── Data to examine ──

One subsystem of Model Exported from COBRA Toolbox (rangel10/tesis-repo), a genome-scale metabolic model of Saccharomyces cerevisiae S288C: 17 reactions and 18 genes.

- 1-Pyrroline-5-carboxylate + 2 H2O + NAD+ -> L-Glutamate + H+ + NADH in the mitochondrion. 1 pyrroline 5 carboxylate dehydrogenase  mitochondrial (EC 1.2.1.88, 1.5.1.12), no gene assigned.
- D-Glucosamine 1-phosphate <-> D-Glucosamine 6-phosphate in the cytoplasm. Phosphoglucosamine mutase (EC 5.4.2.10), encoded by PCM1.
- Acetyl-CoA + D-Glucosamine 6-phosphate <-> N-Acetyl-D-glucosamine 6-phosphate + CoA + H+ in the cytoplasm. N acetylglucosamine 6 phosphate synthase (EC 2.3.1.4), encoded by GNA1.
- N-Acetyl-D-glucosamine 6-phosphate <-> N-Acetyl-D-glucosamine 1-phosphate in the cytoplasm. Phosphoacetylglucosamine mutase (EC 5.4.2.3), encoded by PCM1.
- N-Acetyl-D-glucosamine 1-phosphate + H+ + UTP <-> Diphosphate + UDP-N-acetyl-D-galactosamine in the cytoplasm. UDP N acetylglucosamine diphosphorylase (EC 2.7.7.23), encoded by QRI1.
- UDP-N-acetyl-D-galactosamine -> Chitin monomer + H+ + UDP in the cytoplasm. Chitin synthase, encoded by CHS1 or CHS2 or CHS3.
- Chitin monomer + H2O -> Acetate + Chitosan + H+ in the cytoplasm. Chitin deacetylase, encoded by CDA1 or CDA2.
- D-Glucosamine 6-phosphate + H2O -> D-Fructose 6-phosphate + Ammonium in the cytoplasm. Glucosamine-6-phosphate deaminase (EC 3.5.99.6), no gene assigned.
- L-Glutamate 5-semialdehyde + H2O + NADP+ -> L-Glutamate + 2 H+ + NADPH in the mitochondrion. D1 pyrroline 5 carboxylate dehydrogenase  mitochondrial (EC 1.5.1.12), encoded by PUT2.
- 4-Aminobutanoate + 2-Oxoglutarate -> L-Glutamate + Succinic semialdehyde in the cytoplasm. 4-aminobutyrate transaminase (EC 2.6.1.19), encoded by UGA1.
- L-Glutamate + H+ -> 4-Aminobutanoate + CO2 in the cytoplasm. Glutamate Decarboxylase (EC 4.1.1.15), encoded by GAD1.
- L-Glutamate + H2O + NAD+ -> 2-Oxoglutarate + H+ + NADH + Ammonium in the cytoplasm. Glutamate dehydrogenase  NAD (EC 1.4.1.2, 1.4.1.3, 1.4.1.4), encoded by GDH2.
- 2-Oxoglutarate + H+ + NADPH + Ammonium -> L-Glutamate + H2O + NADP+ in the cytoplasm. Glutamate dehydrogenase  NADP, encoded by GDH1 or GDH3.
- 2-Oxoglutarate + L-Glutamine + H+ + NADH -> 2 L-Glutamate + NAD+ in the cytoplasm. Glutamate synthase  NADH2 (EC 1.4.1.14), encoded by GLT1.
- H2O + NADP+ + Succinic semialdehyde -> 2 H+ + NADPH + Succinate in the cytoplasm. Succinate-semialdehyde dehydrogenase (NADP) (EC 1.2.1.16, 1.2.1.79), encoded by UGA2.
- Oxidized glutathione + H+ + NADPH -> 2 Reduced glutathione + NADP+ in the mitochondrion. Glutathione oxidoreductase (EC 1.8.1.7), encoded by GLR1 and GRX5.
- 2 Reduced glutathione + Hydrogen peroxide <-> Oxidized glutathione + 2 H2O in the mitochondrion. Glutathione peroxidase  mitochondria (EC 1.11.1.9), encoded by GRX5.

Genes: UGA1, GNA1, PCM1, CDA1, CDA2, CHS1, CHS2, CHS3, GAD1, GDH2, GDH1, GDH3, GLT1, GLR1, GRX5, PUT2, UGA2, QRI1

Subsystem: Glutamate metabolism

───
── Data to examine ──

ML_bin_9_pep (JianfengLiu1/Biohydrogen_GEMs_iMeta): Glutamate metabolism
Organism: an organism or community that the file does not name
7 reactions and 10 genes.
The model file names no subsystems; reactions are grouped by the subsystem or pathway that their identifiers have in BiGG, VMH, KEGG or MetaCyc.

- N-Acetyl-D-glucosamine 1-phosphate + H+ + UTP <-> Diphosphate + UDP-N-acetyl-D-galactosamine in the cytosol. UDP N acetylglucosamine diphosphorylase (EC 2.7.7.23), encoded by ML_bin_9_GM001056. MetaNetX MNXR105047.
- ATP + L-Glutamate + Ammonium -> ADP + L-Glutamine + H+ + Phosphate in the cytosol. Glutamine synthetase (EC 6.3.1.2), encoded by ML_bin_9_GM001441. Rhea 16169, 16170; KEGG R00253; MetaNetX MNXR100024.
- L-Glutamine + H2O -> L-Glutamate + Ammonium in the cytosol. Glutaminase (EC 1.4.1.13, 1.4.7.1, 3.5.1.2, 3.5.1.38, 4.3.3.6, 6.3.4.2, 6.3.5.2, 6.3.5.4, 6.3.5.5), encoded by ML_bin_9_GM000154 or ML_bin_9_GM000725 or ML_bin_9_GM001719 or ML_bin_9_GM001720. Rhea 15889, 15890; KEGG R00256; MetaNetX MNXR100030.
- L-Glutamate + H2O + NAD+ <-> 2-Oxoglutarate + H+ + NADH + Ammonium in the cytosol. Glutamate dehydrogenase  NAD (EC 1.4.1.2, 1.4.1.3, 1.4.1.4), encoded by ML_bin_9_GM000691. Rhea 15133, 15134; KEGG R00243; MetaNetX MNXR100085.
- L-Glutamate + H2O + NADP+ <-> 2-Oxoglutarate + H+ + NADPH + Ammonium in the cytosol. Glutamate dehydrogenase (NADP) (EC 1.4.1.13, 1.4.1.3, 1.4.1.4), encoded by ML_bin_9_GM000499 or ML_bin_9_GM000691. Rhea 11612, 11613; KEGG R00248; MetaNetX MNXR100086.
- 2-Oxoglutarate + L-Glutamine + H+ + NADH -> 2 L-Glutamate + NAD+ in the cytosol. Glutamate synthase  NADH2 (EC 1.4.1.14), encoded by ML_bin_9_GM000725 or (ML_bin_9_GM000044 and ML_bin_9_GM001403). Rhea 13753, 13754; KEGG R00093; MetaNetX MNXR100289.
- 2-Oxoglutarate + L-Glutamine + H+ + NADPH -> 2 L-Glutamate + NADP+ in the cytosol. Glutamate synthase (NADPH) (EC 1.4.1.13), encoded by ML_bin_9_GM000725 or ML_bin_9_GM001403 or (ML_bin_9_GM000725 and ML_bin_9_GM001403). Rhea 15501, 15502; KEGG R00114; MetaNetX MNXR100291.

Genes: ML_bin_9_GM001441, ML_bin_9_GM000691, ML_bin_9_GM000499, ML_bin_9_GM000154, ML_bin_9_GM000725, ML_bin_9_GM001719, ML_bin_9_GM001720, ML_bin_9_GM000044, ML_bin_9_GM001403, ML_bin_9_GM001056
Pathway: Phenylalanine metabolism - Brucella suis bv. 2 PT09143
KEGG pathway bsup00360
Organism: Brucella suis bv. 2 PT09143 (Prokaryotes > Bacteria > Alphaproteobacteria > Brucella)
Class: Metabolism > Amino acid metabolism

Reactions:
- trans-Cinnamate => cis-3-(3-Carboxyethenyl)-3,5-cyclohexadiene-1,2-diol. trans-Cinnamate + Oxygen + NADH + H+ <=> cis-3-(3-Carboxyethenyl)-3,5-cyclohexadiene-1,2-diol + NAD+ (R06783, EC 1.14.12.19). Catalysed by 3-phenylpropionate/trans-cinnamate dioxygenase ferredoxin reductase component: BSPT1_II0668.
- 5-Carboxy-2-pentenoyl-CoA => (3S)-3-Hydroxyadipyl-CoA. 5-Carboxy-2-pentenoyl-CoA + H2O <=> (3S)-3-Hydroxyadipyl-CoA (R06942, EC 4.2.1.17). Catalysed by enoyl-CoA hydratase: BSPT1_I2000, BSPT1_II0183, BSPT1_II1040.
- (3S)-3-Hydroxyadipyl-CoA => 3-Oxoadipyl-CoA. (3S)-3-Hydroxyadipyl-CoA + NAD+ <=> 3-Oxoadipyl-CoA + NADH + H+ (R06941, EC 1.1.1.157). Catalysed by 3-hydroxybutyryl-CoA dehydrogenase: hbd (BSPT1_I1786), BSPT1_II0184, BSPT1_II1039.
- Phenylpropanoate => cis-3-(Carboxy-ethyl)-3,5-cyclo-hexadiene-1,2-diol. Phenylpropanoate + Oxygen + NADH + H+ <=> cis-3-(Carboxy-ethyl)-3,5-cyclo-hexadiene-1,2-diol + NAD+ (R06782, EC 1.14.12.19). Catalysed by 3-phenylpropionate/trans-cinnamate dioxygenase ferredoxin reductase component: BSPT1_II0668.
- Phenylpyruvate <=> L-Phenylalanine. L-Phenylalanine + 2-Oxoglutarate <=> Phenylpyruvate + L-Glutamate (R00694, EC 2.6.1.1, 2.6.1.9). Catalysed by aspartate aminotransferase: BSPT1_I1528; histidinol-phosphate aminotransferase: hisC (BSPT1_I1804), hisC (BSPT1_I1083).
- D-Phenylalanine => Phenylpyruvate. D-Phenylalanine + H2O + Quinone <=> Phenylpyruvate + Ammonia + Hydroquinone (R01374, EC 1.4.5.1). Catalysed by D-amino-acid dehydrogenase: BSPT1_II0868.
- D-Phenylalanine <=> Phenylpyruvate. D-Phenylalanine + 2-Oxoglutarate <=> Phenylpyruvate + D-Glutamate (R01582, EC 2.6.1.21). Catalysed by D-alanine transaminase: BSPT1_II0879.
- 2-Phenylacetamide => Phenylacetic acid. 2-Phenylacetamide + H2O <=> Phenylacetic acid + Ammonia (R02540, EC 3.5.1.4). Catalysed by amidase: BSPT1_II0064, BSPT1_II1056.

───
── Data to examine ──

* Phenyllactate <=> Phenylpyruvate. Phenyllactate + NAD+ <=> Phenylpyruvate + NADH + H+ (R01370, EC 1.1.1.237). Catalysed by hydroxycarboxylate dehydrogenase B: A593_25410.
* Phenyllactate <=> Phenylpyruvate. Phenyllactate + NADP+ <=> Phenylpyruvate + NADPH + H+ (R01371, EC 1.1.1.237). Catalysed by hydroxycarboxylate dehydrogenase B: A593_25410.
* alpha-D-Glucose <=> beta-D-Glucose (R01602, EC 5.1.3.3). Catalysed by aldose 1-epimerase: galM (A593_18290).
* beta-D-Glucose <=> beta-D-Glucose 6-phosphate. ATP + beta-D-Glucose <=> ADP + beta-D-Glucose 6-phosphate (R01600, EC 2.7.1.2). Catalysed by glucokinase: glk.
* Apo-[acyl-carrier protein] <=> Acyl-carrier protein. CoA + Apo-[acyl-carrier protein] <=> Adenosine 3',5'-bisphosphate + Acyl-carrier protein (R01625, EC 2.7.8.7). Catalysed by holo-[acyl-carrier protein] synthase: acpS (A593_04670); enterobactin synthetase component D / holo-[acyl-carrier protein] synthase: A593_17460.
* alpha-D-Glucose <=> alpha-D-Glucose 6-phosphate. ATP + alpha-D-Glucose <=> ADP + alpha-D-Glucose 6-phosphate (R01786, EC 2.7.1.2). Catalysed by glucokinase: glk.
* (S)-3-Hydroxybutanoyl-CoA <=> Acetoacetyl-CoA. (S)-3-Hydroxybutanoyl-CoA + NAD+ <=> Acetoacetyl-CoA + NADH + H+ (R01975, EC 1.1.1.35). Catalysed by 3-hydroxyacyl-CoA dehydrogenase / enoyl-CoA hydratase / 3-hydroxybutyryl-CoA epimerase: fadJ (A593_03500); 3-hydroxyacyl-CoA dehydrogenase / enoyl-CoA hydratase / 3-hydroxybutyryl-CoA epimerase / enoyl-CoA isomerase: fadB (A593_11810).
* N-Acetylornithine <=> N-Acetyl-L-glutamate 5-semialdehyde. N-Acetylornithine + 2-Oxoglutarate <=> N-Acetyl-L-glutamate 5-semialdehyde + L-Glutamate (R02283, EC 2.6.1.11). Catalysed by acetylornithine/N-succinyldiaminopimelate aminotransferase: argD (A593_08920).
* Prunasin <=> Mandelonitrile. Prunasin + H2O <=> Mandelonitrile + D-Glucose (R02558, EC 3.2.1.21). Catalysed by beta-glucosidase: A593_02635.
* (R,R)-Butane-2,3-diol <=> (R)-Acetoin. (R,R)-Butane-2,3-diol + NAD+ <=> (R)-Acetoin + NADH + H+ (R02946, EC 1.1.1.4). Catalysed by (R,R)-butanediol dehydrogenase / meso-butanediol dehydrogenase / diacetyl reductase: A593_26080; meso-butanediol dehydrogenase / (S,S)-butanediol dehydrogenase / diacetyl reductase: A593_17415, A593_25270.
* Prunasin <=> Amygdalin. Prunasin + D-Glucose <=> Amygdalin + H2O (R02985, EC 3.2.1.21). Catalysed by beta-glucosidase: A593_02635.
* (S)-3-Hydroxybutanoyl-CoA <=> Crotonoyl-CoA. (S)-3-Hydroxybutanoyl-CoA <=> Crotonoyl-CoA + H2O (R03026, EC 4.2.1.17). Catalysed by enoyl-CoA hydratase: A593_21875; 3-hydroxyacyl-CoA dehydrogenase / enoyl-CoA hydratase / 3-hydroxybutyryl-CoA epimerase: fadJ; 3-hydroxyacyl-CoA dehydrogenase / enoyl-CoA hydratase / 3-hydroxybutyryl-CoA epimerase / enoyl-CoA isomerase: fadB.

───

◆ **Your assignment**: Where the string "beta" appears in a line of the entries above, return that line.

◆ **Solution to the problem**:
* alpha-D-Glucose <=> beta-D-Glucose (R01602, EC 5.1.3.3). Catalysed by aldose 1-epimerase: galM (A593_18290).
* beta-D-Glucose <=> beta-D-Glucose 6-phosphate. ATP + beta-D-Glucose <=> ADP + beta-D-Glucose 6-phosphate (R01600, EC 2.7.1.2). Catalysed by glucokinase: glk.
* Prunasin <=> Mandelonitrile. Prunasin + H2O <=> Mandelonitrile + D-Glucose (R02558, EC 3.2.1.21). Catalysed by beta-glucosidase: A593_02635.
* Prunasin <=> Amygdalin. Prunasin + D-Glucose <=> Amygdalin + H2O (R02985, EC 3.2.1.21). Catalysed by beta-glucosidase: A593_02635.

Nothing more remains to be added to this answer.